Saturday, June 28, 2008

the background

the story isn't new to everyone, but it's new to me (which is all that matters, right?). i love to travel and have always wanted to go on a worldwide adventure or live abroad or something of the sort. i've had a few opportunities, but at the time there were reasons not to go, and i've since been waiting for the perfect moment, for someone to go with or something to go for. couple that with procrastination and, honestly, a little bit of fear, and you can see why it hasn't happened. i'm realizing, though, that the reasons not to go are only going to increase as time goes by and the perfect moment isn't as important as the actual moment, which is now. and, as they say, whoever 'they' are, there is no time like the present. so off i go.

here's the general itinerary, which is quite rough, yet.
early september 2008- fly to lima, peru. hang out there for a few days, before continuing on to buenos aires, argentina.
i'm thinking that i'll stay in buenos aires and live there for a few months. i've never lived abroad, only gone on short tourist vacations, and want to take some time to get to know a new city. i do intend to travel some - to macchu picchu with my mom in october (yay!), then short trips throughout argentina and uruguay and maybe a week in brazil, depending on time. of course, if i get there and hatch up a better plan, i'll adjust accordingly. as it stands, i'll be there until mid-november, at which point i'll come back to san francisco for a few days, and then head up to seattle for the holidays.

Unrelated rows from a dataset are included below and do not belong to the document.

Genes (945): AAR2 AASDHPPT ABCB10 ABHD17B ABHD17C ABRAXAS2 ACBD3 ACLY ACTR1A ACTR5 ACTR8 ACVR2A ADAM10 ADNP2 ADSS2 AGFG1 AGK AGL AHCTF1 AIFM1 AIRIM AKAP10 AKT1 ALG13 ALG9 ALKBH4 AMOTL2 ANAPC7 ANGEL2 ANKLE2 ANKMY2 ANKRD50 API5 APPBP2 APPL1 AQR ARB2A ARCN1 ARF6 ARFGAP2 ARFGAP3 ARID2 ARID4A ARID4B ARK2N ARMC1 ARMC8 ARMH3 ARPIN ASB7 ASB8 ASH2L ATE1 ATF2 ATF6 ATF7IP ATP2C1 ATP6V0A2 ATXN10 B4GALT3 BAG5 BAG6 BANP BAZ1B BCDIN3D BCLAF1 BCLAF3 BFAR BICD1 BIVM BLMH BLOC1S6 BMI1 BMPR1A BMS1 BNIP3L BPNT2 BRAP BRD8 BRD9 BRWD1 BTAF1 BTBD7 BYSL C10orf88 C17orf100 C19orf12 C2orf69 C5orf22 C5orf24 C6orf47 CAB39 CAND1 CANT1 CAPN1 CAPN7 CAPRIN1 CARF CASC3 CASK CCDC117 CCDC177 CCNG2 CCNK CCNT1 CCNT2 CCNYL1 CCP110 CDC42EP3 CDH2 CDV3 CEP41 CEP85 CEP85L CEP97 CERS6 CGGBP1 CHD4 CHD9 CHML CHUK CIAO1 CIDEB CKAP4 CLASP2 CLCN3 CLINT1 CLPTM1L CLPX CNEP1R1 CNOT1 CNOT2 CNOT6 CNOT6L COG3 COPB2 COPG2 COPS7B COX15 COX18 CPSF6 CRCP CREB1 CREBZF CRK CRKL CSDE1 CSGALNACT2 CSNK1A1 CSNK1G1 CSNK1G3 CSNK2A1 CSTF1 CSTF2 CSTF2T CTCF CTPS1 CTR9 CTTNBP2NL CUL1 CUL2 CUL4A CUL4B CUL5 DAZAP1 DCAF1 DCAF10 DCAF12 DCAF17 DCAF7 DCAKD DCP1B DCP2 DCTN4 DCTN5 DDB1 DDX19A DDX19B DDX21 DDX23 DDX3X DDX46 DDX6 DEDD DERL1 DHX29 DHX35 DHX36 DHX57 DHX8 DIS3 DLST DNAAF10 DNAJC18 DNM1L DOLPP1 DPYSL4 DYM EDC3 EDRF1 EFTUD2 EI24 EIF2AK1 EIF2AK3 EIF2B1 EIF2S3 EIF3A EIF3B EIF4E2 EIF4H ELAC2 ELAVL4 ELF2 ELOA ELP3 EML4 EPC1 EPC2 EPRS1 ERCC4 ESCO1 ESS2 ETNK1 EXD2 EXO5 EXOC2 EXOC4 EXOSC2 EXT2 EYA3 FAABTP FAF1 FAF2 FAM220A FAM53C FAM91A1 FAN1 FBH1 FBXO21 FBXO28 FBXO3 FBXO38 FCHO2 FCHSD2 FEM1B FHL1 FKTN FLVCR1 FNDC3A FNIP1 FOCAD FRS2 FSCN1 FTSJ1 FUBP1 FYTTD1 G3BP2 GALNT2 GANAB GARS1 GDAP1 GDAP2 GEMIN4 GEMIN5 GFPT1 GGNBP2 GID4 GLE1 GMPPB GNPNAT1 GOLGA5 GOLM1 GOLM2 GOLPH3 GORASP2 GOSR1 GPD2 GPN1 GRB2 GRPEL2 GRWD1 GSPT1 GTF2H3 GTF2I GTF3C4 GUF1 HARS2 HCFC2 HDAC6 HDLBP HDX HEATR6 HECTD2 HERC4 HERPUD2 HIF1A HIF1AN HINFP HINT3 HLTF HMG20A HMGXB4 HNRNPH2 HNRNPUL1 HP1BP3 HPS3 HSDL1 HSPA4 IARS1 IBTK IDE IFT38 ILF3 IMMT ING1 INPP5K INTS15 INTS4 INTS5 INTS6 INTS9 IPO7 IPO9 IREB2 ISG20L2 IST1 IWS1 JADE1 JRKL KAT7 KATNAL1 KBTBD2 KBTBD4 KBTBD6 KBTBD7 KCTD20 KCTD5 KDM3B KDM5A KDM5B KHDRBS1 KIAA0586 KIAA1191 KIF2A KIFAP3 KLHL12 KLHL15 KLHL20 KLHL22 KLHL28 KMT5A KMT5B KPNA1 KPNA3 KPNA4 KPNB1 KRAS LARP4 LARS1 LEMD2 LEMD3 LEO1 LGALSL LIG3 LIN54 LMBR1 LNPK LONRF1 LRCH3 LRP6 LRPPRC LRRC41 LRRC59 LTN1 MACIR MACO1 MAEA MAGED1 MAGEE2 MAGEF1 MAP3K2 MAP3K7 MAP4K3 MAP4K5 MAPK14 MAPKAPK5 MARK3 MAX MBTPS2 MDM2 MEAK7 MED14 MED23 MED25 MED9 METAP1 METTL13 MEX3C MICU1 MKRN1 MKRN2 MLH3 MLLT10 MOB1B MOCS3 MORC3 MRFAP1L1 MRPS27 MSL2 MTA1 MTDH MTHFSD MTMR1 MTMR2 MTNAP1 MTRFR MUL1 NAA35 NAA40 NADK NAT10 NBAS NBR1 NCBP1 NCBP2 NCBP3 NCOA5 NEK1 NEK4 NELFA NFXL1 NFYC NIPSNAP1 NKRF NLE1 NLN NMT2 NOC2L NOL8 NPAT NPLOC4 NRBP1 NRF1 NT5C2 NUB1 NUDT10 NUFIP1 NUFIP2 NUP133 NUP153 NUP155 NUP188 NUP50 NUP58 NUP62 NUP98 NUS1 OCRL OGFOD1 OPHN1 ORC2 OS9 OSBPL11 OXSR1 PABPC4 PAFAH1B2 PAK2 PALB2 PAN3 PANK1 PANK3 PANX1 PAPOLG PAPSS1 PAQR3 PARG PARP16 PASK PATZ1 PBRM1 PCBP1 PCDHB15 PCDHB5 PCIF1 PCM1 PCMTD2 PDCD6IP PDCD7 PDHA1 PDIK1L PDS5A PDS5B PDSS2 PELO PEX1 PEX13 PFKFB4 PGAP1 PGBD3 PHC2 PHF20L1 PHF3 PHF8 PHKB PHTF2 PIAS1 PIAS2 PICALM PIGM PIK3C3 PIK3CA PIP5K1A PJA1 PKNOX1 PLAA PLEKHA8 POFUT1 POLDIP3 POLR1B POLR2D POLR3B POLR3C POLR3D PPME1 PPP1R15B PPP1R8 PPP2R1A PPP2R2D PPP2R5E PPP4R3A PPP6R3 PRCC PRKAA1 PRKAB1 PRKAB2 PRKAR2A PRKCI PRKDC PRP4K PRPF4 PRPSAP1 PRUNE1 PSMD1 PSMD11 PSMD2 PSMD3 PSMD5 PSME4 PSMF1 PSPC1 PTEN PTK2 PTPN21 PTPN9 PURG PWWP2A PYGO1 R3HCC1L RAB14 RAB3GAP2 RAD17 RAD23B RAD50 RAE1 RAF1 RANBP6 RBAK RBBP5 RBL2 RBM10 RBM14 RBM15 RBM18 RBM22 RBM23 RBM26 RBM27 RBM4B RBMXL1 RCOR1 RCOR3 RDH11 REPS1 RESF1 REXO4 RFC1 RIC8A RIC8B RICTOR RIF1 RIMOC1 RLIM RNF121 RNF145 RNF146 RNF169 RNF185 RNF20 RNF34 RNF41 RNGTT RNMT RNPEP RNPS1 RPE RPGRIP1L RPIA RPRD1B RPS6KB1 RPS6KC1 RPUSD4 RRAGC RRN3 RSBN1L RSF1 RSPRY1 RTL8B RUFY3 RXRB SAR1A SCAF8 SCAMP1 SCARB2 SCFD2 SCO1 SCYL2 SCYL3 SEC23B SEC23IP SEC24A SEC61A1 SEC63 SECISBP2 SENP6 SENP7 SERAC1 SESTD1 SETDB1 SF3B2 SF3B3 SF3B4 SFMBT1 SFXN1 SGTA SH3GL1 SHOC2 SHPRH SIN3A SKIC3 SLAIN2 SLBP SLC16A14 SLC17A5 SLC25A36 SLC25A46 SLC30A5 SLC35A3 SLC38A2 SLC39A6 SLC39A7 SLC39A9 SLC6A15 SLC71A1 SLC7A6OS SLF2 SMAD1 SMAD2 SMAP1 SMARCAL1 SMARCD1 SMCHD1 SMG8 SMU1 SNAPC3 SND1 SNIP1 SNRNP200 SNX12 SOS2 SP4 SPAG9 SPATS2 SPOP SPRING1 SPTY2D1 SRPK1 STAM STAM2 STARD7 STAU2 STIP1 STRBP STRN3 STT3A SUDS3 SUPT20H TAB2 TADA1 TAF2 TANGO6 TASOR TBC1D22B TBC1D23 TBC1D5 TBCD TBCEL TBCK TBL1XR1 TBP TCF4 TERF2IP TFCP2 TFG TFIP11 THRAP3 THUMPD1 TIAL1 TLK2 TM9SF3 TMEM169 TMEM170B TMEM184C TMEM192 TMEM209 TMEM248 TMF1 TMOD3 TMUB2 TNKS2 TNPO3 TOMM20 TOMM70 TOP1 TOPBP1 TOPORS TOR1A TOX4 TPP2 TRAF7 TRAPPC11 TRAPPC8 TRIM27 TRIP12 TRPC4AP TSEN2 TSPAN5 TSR1 TSTD2 TTC19 TTC21B TTC39C TTC4 TTF1 TTI1 TUBGCP2 TUBGCP3 TUFT1 TUT4 TUT7 TWNK TXLNG TXNDC16 TXNRD1 TYW1 TYW2 U2AF2 U2SURP UAP1 UBA5 UBA6 UBE2G1 UBE2G2 UBE2H UBE2J1 UBE2R2 UBE3A UBE3C UBFD1 UBIAD1 UBR7 UBTD2 UBXN2B UCK2 UGCG UPRT URB2 USP10 USP13 USP33 USP37 USP38 USP47 UTP14A UTP14C UTP23 UTP25 VARS1 VCF1 VCP VEZT VGLL4 VIPAS39 VKORC1L1 VMA12 VMA22 VPS16 VPS26C VPS33A VPS33B VPS35 VPS37A VPS45 VPS4A VPS52 VPS8 WAPL WASHC5 WBP11 WBP1L WDFY1 WDR11 WDR26 WDR3 WDR33 WDR35 WDR36 WDR47 WDR48 WDR5 WDR6 WDR77 XAB2 XPNPEP1 XPO4 XPO5 XXYLT1 YKT6 YME1L1 YOD1 YTHDC1 YTHDF2 YTHDF3 YY1 ZBED4 ZBTB11 ZBTB2 ZBTB21 ZBTB22 ZBTB26 ZBTB35 ZBTB39 ZBTB8A ZBTB9 ZC3H14 ZC3H7A ZC4H2 ZCCHC8 ZDHHC17 ZDHHC3 ZFAND5 ZFP1 ZFP28 ZFP30 ZFP62 ZFP82 ZFP90 ZFP91 ZFR ZHX1 ZKSCAN2 ZKSCAN4 ZKSCAN5 ZKSCAN8 ZMYM2 ZMYM4 ZNF12 ZNF134 ZNF136 ZNF146 ZNF148 ZNF160 ZNF17 ZNF175 ZNF18 ZNF182 ZNF189 ZNF2 ZNF207 ZNF211 ZNF212 ZNF229 ZNF25 ZNF264 ZNF274 ZNF280D ZNF281 ZNF304 ZNF33A ZNF33B ZNF346 ZNF347 ZNF41 ZNF426 ZNF430 ZNF436 ZNF44 ZNF440 ZNF45 ZNF451 ZNF473 ZNF48 ZNF496 ZNF506 ZNF507 ZNF510 ZNF512 ZNF518B ZNF527 ZNF529 ZNF549 ZNF558 ZNF568 ZNF594 ZNF595 ZNF615 ZNF616 ZNF655 ZNF699 ZNF71 ZNF711 ZNF737 ZNF770 ZNF773 ZNF776 ZNF780A ZNF79 ZNF84 ZPR1 ZSCAN12 ZSCAN2 ZSCAN21 ZSCAN23 ZSWIM3 ZSWIM5 ZZZ3
Column: 12264_2021_770_MOESM4_ESM.xls-Top-only-Supplemental_Table_S3_P-value_and_FDR_of_each_gene_under_different_gene_ranking_conditions_and_lists_of_TriM_Top_TriM-only_Top-only_and_Overlap_genes
Caption: Supplementary file 4 (XLS 4802 KB)
Paper: PMC10017757
Gene lists read by software from the paper's tables and supplementary files (Rummagene). Names were converted to human gene symbols, whatever the organism studied; row order is not kept.

Column: 41598_2023_31499_MOESM1_ESM.doc-7-NEK_kinase
Caption: addition, the comprehensive geometric parameters of optimized drugs is provided in Supplementary Files (Tables **S4**)  Supplementary Information
Genes (6): NEK1, NEK2, NEK5, NEK6, NEK7, NEK9
Paper: PMC10748409
Source: Rummagene, which extracts columns of genes from supplementary tables. Genes are given as human symbols even where the study used another organism, and not in the table's order.

Column: Table_4.xlsx-Sheet1-Supplementary_Table_S4_Sequencing_run_metrics_of_the_samples_Number_of_variants_found_with_each_caller; Table_2.XLSX-20230721_CL_samples_and_clinica-Supplementary_Table_S2_Overview_of_the_samples_used_for_technical_validation_of_the_TiHoCL_targeted_sequencing_panel
Caption: Click here for additional data file
Genes (17): RPS21, RPS19, RPS13, RPS18, RPS27, RPS25, RPS29, RPS20, RPS15, PSMD1, RPS24, RPS17, RPS26, RPS28, RPS23, RPS5, RPS16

the second portion begins in early january with a cathay pacific business class flight (i love my frequent flyer miles - they allow me to be a huge airplane snob and avoid flying economy on long haul flights) to hong kong, where i'll be for two weeks, with a likely trip to shanghai as part of it. then in late january i'm off to bangkok, thailand.

now here's where the confirmed plans stop and the wandering really kicks in. i have a general thought about where i'll go, illustrated in this fabulous itinerary i created on the oneworld website.


this is a hazy idea of what i'm thinking - start in hong kong/bangkok and make my way down through southeast asia, indonesia and on to oceania. i may go to india if my friend meets me there, and will add in nepal to visit another friend, if i go to india.

actually, as i'm looking at it, i see this is an incredibly ambitious itinerary, because i'm only going from january to june, which i'm now thinking isn't enough time. but i have to be back in june for my ten year high school reunion, otherwise i'd stay over longer. hmm...

at any rate, i am not traveling with hard rules or deadlines, so i will figure it all out along the way. whatever it turns in to will be what is right at that time, and i hope to have the discipline to write about it all here along the way. aren't you excited! (of course you are.) so am i!